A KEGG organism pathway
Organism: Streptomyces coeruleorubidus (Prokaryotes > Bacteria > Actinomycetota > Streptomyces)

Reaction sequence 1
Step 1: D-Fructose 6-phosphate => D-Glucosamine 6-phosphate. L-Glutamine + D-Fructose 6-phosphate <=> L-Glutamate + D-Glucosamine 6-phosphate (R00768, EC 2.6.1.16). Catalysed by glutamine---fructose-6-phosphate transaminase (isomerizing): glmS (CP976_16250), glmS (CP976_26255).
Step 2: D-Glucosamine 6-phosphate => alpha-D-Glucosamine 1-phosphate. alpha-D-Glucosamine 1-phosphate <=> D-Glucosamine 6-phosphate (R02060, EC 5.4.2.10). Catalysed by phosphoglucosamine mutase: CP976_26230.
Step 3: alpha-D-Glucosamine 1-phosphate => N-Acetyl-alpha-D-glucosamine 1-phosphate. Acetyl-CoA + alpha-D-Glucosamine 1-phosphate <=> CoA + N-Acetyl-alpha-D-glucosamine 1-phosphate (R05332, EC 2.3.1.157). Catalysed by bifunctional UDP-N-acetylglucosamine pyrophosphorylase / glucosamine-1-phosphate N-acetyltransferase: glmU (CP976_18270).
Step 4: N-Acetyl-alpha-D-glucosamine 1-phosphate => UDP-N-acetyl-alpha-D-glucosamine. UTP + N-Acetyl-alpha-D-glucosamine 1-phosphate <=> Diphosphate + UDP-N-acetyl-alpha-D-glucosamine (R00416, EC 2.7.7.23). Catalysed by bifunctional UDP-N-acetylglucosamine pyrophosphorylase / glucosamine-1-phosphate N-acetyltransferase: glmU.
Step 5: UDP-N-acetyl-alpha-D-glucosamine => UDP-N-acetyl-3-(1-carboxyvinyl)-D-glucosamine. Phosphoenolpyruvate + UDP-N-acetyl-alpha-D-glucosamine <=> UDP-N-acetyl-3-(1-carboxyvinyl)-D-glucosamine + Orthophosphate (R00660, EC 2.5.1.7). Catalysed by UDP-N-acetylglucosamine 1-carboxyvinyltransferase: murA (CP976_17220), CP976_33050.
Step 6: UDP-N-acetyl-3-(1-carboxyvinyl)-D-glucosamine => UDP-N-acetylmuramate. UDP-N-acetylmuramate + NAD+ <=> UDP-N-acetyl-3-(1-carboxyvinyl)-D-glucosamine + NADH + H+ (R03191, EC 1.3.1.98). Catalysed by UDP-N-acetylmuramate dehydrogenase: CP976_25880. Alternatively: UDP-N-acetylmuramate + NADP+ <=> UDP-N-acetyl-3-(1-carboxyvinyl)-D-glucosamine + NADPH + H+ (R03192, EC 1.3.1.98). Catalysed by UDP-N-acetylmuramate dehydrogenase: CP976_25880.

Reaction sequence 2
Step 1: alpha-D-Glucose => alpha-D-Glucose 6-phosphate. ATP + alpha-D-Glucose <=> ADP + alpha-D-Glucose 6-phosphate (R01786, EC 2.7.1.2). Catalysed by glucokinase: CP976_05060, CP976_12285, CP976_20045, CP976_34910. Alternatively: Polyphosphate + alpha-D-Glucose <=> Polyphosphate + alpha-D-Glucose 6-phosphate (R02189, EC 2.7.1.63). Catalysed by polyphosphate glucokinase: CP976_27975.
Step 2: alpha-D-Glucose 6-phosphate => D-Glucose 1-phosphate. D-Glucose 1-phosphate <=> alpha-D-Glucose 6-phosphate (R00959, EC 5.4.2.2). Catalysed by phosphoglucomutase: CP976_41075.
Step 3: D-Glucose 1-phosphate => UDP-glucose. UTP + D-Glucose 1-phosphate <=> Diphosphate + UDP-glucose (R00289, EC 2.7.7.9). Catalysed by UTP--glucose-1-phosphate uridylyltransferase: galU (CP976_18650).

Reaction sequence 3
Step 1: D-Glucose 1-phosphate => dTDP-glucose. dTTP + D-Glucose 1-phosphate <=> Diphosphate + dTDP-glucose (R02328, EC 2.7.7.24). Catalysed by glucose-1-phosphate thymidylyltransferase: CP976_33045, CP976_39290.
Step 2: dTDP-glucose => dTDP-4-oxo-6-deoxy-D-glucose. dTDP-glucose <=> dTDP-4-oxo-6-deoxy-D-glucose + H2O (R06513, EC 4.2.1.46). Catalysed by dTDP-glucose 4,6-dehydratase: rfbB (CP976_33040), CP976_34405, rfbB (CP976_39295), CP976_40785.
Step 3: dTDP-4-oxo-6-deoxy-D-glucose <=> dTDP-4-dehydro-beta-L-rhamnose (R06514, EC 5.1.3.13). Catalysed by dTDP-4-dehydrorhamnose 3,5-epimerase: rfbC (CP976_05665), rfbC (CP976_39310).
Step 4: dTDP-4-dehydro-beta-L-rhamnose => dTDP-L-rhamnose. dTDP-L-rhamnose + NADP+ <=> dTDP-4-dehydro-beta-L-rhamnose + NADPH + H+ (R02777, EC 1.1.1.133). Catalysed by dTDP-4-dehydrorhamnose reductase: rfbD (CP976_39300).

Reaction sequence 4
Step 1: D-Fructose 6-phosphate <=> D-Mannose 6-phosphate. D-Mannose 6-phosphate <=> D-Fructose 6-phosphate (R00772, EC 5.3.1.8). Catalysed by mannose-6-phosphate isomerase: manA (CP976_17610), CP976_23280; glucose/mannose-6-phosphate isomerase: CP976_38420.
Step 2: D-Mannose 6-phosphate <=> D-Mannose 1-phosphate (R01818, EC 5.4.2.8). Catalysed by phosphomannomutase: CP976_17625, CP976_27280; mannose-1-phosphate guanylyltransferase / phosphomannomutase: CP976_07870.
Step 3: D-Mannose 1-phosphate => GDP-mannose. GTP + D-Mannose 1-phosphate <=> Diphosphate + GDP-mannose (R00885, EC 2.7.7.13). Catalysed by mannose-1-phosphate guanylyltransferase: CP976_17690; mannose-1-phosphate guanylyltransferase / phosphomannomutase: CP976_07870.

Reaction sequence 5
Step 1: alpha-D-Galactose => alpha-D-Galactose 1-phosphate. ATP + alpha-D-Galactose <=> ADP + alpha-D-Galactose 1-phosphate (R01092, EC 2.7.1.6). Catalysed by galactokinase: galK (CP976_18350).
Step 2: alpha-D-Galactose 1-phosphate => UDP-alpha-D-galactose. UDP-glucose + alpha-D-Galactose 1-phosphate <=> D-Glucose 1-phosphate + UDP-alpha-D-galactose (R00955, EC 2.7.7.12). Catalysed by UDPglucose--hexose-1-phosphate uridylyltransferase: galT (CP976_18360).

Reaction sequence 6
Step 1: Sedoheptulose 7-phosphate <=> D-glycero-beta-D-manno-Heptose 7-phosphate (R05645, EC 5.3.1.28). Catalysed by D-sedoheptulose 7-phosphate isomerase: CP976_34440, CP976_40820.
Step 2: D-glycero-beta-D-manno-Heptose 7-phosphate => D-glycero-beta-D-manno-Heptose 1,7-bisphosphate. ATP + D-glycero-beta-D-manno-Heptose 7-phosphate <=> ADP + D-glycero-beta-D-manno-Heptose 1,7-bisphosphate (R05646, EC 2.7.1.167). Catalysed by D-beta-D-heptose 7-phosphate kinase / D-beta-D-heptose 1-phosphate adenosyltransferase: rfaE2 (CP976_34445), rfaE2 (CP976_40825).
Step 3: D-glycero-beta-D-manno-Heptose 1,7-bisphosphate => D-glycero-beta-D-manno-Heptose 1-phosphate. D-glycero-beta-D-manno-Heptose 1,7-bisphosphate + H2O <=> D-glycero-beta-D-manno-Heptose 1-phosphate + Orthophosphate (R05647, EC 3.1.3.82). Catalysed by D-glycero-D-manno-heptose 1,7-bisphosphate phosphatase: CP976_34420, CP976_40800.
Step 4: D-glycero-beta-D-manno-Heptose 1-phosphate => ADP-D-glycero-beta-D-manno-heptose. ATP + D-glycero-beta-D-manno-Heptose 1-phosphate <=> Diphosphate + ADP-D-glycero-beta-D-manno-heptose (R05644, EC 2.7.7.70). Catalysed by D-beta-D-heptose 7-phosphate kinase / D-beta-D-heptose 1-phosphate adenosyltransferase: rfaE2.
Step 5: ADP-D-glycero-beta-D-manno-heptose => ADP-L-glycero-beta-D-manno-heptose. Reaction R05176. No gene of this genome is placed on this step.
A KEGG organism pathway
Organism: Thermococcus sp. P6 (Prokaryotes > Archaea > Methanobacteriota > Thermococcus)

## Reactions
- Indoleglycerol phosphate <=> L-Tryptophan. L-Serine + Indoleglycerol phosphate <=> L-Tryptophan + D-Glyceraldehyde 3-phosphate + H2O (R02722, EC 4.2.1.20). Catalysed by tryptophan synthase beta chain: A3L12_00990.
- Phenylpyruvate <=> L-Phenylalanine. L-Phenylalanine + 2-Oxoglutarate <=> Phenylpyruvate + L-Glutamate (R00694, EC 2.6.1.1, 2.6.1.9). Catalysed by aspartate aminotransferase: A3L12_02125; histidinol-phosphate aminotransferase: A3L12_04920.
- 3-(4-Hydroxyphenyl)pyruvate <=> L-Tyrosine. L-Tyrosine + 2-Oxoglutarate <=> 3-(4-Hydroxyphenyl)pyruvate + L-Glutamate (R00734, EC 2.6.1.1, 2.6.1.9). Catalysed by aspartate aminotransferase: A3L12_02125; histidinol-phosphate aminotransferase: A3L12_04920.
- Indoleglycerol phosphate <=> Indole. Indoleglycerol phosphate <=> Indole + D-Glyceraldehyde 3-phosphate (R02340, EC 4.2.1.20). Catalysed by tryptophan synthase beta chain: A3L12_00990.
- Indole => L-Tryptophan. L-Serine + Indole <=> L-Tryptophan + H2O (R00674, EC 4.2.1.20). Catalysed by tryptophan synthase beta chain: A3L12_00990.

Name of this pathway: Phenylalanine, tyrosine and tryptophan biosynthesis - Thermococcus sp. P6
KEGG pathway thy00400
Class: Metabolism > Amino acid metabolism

·····

== Exercise directions ==
Each line from the top of the material above through the line containing "Step 5: UDP-N-acetyl-alpha-D-glucosamine" must be output exactly, and no other line.

== Solution for this exercise ==
A KEGG organism pathway
Organism: Streptomyces coeruleorubidus (Prokaryotes > Bacteria > Actinomycetota > Streptomyces)

Reaction sequence 1
Step 1: D-Fructose 6-phosphate => D-Glucosamine 6-phosphate. L-Glutamine + D-Fructose 6-phosphate <=> L-Glutamate + D-Glucosamine 6-phosphate (R00768, EC 2.6.1.16). Catalysed by glutamine---fructose-6-phosphate transaminase (isomerizing): glmS (CP976_16250), glmS (CP976_26255).
Step 2: D-Glucosamine 6-phosphate => alpha-D-Glucosamine 1-phosphate. alpha-D-Glucosamine 1-phosphate <=> D-Glucosamine 6-phosphate (R02060, EC 5.4.2.10). Catalysed by phosphoglucosamine mutase: CP976_26230.
Step 3: alpha-D-Glucosamine 1-phosphate => N-Acetyl-alpha-D-glucosamine 1-phosphate. Acetyl-CoA + alpha-D-Glucosamine 1-phosphate <=> CoA + N-Acetyl-alpha-D-glucosamine 1-phosphate (R05332, EC 2.3.1.157). Catalysed by bifunctional UDP-N-acetylglucosamine pyrophosphorylase / glucosamine-1-phosphate N-acetyltransferase: glmU (CP976_18270).
Step 4: N-Acetyl-alpha-D-glucosamine 1-phosphate => UDP-N-acetyl-alpha-D-glucosamine. UTP + N-Acetyl-alpha-D-glucosamine 1-phosphate <=> Diphosphate + UDP-N-acetyl-alpha-D-glucosamine (R00416, EC 2.7.7.23). Catalysed by bifunctional UDP-N-acetylglucosamine pyrophosphorylase / glucosamine-1-phosphate N-acetyltransferase: glmU.
Step 5: UDP-N-acetyl-alpha-D-glucosamine => UDP-N-acetyl-3-(1-carboxyvinyl)-D-glucosamine. Phosphoenolpyruvate + UDP-N-acetyl-alpha-D-glucosamine <=> UDP-N-acetyl-3-(1-carboxyvinyl)-D-glucosamine + Orthophosphate (R00660, EC 2.5.1.7). Catalysed by UDP-N-acetylglucosamine 1-carboxyvinyltransferase: murA (CP976_17220), CP976_33050.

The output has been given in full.